DIRECTIONS
Give back exactly the lines of the material below that start at the line containing "9. AGT (Angiotensinogen): listed" and end at the line containing "20. CCL27 (C-C", and no others.

SUPPLIED ENTRIES
-- -- --
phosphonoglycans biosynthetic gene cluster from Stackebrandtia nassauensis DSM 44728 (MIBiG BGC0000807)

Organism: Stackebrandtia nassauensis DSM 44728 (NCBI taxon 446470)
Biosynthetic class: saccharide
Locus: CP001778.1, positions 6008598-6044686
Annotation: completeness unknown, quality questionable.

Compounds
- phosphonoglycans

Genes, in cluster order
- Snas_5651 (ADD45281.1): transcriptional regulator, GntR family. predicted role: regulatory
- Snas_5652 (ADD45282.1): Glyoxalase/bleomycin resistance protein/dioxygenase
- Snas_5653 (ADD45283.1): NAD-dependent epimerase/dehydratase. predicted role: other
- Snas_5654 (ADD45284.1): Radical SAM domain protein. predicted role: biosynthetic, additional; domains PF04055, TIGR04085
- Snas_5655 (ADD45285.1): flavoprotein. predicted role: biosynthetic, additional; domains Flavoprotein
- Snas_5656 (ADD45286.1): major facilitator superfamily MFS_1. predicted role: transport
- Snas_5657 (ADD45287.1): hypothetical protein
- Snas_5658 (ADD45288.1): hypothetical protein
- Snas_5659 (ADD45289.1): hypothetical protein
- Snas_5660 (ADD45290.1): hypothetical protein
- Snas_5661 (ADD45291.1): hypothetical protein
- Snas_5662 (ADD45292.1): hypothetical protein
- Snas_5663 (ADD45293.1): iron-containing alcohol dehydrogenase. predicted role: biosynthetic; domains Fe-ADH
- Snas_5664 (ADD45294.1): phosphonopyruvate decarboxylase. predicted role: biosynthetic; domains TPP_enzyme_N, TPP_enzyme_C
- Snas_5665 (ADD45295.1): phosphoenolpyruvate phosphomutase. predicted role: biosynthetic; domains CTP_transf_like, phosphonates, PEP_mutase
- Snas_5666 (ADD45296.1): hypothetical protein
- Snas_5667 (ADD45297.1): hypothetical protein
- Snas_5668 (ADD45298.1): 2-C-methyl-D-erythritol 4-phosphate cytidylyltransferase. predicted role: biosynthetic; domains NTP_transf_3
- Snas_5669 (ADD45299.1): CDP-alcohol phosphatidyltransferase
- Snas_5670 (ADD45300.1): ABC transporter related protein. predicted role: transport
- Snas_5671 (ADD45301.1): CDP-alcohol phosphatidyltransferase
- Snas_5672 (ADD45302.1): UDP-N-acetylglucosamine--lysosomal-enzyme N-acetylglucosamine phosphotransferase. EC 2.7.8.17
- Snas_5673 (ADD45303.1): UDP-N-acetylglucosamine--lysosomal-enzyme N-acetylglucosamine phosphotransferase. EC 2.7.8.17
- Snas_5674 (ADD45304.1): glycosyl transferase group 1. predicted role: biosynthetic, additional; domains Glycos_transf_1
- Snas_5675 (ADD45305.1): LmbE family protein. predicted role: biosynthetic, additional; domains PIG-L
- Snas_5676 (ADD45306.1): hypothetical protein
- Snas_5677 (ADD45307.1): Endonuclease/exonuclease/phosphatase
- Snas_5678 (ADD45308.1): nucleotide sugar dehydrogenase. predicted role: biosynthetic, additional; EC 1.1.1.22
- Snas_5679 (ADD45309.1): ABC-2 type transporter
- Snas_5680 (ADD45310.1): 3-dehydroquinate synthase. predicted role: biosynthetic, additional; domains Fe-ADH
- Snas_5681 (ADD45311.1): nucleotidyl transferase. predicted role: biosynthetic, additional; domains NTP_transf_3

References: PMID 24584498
-- -- --
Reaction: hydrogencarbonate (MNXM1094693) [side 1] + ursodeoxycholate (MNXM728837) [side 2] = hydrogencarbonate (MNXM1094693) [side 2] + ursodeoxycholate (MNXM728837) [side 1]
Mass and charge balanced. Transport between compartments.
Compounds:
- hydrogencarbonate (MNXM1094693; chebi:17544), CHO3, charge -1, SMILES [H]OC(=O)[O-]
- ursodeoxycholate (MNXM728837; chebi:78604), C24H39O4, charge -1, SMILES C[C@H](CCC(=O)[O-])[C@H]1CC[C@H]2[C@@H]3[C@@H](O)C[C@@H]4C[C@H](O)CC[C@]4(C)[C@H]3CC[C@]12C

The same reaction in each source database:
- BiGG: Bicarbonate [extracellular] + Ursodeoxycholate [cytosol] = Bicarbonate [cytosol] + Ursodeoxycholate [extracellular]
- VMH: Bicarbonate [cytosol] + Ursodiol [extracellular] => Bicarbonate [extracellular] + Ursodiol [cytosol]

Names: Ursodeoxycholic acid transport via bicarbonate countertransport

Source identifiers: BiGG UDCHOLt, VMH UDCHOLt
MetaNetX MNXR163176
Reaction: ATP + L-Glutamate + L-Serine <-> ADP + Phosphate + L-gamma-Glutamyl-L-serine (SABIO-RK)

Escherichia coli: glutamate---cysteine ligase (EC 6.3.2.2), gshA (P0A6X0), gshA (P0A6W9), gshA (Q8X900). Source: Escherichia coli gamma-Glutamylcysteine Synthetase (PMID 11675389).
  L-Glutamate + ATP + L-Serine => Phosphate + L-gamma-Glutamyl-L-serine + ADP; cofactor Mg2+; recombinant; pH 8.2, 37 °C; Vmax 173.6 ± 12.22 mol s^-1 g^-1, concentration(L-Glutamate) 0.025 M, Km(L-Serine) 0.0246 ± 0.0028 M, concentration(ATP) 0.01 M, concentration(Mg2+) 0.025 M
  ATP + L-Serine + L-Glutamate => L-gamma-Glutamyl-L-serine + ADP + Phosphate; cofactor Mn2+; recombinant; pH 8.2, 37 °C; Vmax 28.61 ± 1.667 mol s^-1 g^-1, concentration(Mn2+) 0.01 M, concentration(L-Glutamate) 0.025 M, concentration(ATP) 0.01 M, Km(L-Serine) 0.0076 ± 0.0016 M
-- -- --
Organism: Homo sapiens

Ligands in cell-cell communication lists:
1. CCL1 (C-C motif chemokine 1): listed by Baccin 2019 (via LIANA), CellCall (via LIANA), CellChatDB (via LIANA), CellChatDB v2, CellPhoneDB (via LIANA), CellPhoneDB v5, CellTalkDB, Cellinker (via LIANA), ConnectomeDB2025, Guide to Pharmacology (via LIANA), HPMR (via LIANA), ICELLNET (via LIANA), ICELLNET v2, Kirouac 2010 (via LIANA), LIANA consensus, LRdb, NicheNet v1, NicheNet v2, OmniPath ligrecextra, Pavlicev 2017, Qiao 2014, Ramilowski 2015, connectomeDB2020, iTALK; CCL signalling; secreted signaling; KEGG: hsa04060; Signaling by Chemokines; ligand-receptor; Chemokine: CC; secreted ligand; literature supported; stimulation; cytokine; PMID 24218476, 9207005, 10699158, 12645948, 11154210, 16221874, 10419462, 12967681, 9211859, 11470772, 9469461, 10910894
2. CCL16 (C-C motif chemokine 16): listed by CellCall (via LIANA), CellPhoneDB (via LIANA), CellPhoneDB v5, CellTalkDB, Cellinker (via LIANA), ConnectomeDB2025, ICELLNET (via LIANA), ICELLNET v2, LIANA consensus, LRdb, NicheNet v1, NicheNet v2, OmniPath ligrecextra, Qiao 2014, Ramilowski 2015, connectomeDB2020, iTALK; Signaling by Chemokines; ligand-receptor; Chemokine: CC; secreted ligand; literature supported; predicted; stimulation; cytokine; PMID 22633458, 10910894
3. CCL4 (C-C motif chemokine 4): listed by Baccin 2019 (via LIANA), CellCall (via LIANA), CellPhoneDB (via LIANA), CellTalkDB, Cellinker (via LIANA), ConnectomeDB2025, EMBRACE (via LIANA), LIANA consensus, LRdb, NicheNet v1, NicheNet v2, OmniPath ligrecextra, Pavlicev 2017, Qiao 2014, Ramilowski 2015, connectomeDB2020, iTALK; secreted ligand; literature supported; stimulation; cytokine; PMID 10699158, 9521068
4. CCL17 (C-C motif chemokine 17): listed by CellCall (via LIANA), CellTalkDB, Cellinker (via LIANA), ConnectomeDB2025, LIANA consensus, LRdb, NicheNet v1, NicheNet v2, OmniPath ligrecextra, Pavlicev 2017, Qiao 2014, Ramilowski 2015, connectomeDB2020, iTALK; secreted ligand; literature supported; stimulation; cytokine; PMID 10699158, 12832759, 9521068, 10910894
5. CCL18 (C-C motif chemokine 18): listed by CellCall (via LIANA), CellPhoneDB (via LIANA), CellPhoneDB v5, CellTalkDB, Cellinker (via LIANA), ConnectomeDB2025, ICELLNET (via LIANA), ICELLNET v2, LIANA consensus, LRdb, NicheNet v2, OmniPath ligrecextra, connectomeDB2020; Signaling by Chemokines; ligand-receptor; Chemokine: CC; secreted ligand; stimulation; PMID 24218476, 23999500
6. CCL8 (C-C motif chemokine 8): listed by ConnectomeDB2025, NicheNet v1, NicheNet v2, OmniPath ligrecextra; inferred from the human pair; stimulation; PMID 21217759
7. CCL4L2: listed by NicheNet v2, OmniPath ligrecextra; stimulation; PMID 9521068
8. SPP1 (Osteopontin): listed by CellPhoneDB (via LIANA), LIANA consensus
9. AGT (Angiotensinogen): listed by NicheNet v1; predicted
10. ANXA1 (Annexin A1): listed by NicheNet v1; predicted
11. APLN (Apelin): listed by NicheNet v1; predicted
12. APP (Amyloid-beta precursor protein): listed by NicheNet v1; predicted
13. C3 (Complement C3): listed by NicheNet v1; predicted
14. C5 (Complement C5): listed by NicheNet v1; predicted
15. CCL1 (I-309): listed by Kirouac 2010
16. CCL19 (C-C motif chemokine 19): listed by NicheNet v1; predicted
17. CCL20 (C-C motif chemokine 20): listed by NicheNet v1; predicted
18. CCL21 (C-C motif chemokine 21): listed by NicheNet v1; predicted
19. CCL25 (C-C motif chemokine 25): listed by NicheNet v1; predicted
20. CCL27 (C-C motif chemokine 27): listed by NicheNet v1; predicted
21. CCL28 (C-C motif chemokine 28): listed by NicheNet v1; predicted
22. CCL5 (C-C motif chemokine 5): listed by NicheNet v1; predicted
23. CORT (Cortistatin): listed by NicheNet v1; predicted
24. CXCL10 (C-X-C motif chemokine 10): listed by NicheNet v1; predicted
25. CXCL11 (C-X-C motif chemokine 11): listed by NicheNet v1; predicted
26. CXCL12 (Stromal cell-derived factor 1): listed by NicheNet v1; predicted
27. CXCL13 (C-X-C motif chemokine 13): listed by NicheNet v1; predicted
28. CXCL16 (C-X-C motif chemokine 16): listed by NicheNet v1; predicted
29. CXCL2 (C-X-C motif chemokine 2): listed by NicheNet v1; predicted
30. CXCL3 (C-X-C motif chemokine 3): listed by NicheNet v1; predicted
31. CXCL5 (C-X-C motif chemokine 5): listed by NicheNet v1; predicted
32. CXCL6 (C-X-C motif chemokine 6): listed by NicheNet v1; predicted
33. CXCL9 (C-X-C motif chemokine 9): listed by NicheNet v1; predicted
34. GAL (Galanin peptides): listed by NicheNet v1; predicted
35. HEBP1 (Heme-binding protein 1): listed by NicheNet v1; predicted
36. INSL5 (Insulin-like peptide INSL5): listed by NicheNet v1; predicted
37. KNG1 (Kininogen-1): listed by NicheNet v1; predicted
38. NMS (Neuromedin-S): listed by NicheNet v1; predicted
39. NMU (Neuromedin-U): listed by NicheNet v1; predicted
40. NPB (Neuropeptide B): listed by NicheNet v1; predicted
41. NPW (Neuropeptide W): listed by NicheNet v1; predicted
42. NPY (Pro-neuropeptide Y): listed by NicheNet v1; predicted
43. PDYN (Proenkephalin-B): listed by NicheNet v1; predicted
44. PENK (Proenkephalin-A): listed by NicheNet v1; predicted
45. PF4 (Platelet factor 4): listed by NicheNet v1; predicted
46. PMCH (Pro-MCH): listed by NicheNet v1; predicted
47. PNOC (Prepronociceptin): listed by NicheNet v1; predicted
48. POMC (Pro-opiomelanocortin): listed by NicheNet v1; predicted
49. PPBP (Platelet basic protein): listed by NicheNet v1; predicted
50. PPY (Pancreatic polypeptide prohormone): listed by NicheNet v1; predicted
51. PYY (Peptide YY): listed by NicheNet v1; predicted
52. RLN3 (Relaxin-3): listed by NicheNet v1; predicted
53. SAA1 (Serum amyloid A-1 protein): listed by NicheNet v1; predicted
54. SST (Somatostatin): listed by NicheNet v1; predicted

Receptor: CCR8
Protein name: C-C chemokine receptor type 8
-- -- --
COMPLETED EXERCISE
9. AGT (Angiotensinogen): listed by NicheNet v1; predicted
10. ANXA1 (Annexin A1): listed by NicheNet v1; predicted
11. APLN (Apelin): listed by NicheNet v1; predicted
12. APP (Amyloid-beta precursor protein): listed by NicheNet v1; predicted
13. C3 (Complement C3): listed by NicheNet v1; predicted
14. C5 (Complement C5): listed by NicheNet v1; predicted
15. CCL1 (I-309): listed by Kirouac 2010
16. CCL19 (C-C motif chemokine 19): listed by NicheNet v1; predicted
17. CCL20 (C-C motif chemokine 20): listed by NicheNet v1; predicted
18. CCL21 (C-C motif chemokine 21): listed by NicheNet v1; predicted
19. CCL25 (C-C motif chemokine 25): listed by NicheNet v1; predicted
20. CCL27 (C-C motif chemokine 27): listed by NicheNet v1; predicted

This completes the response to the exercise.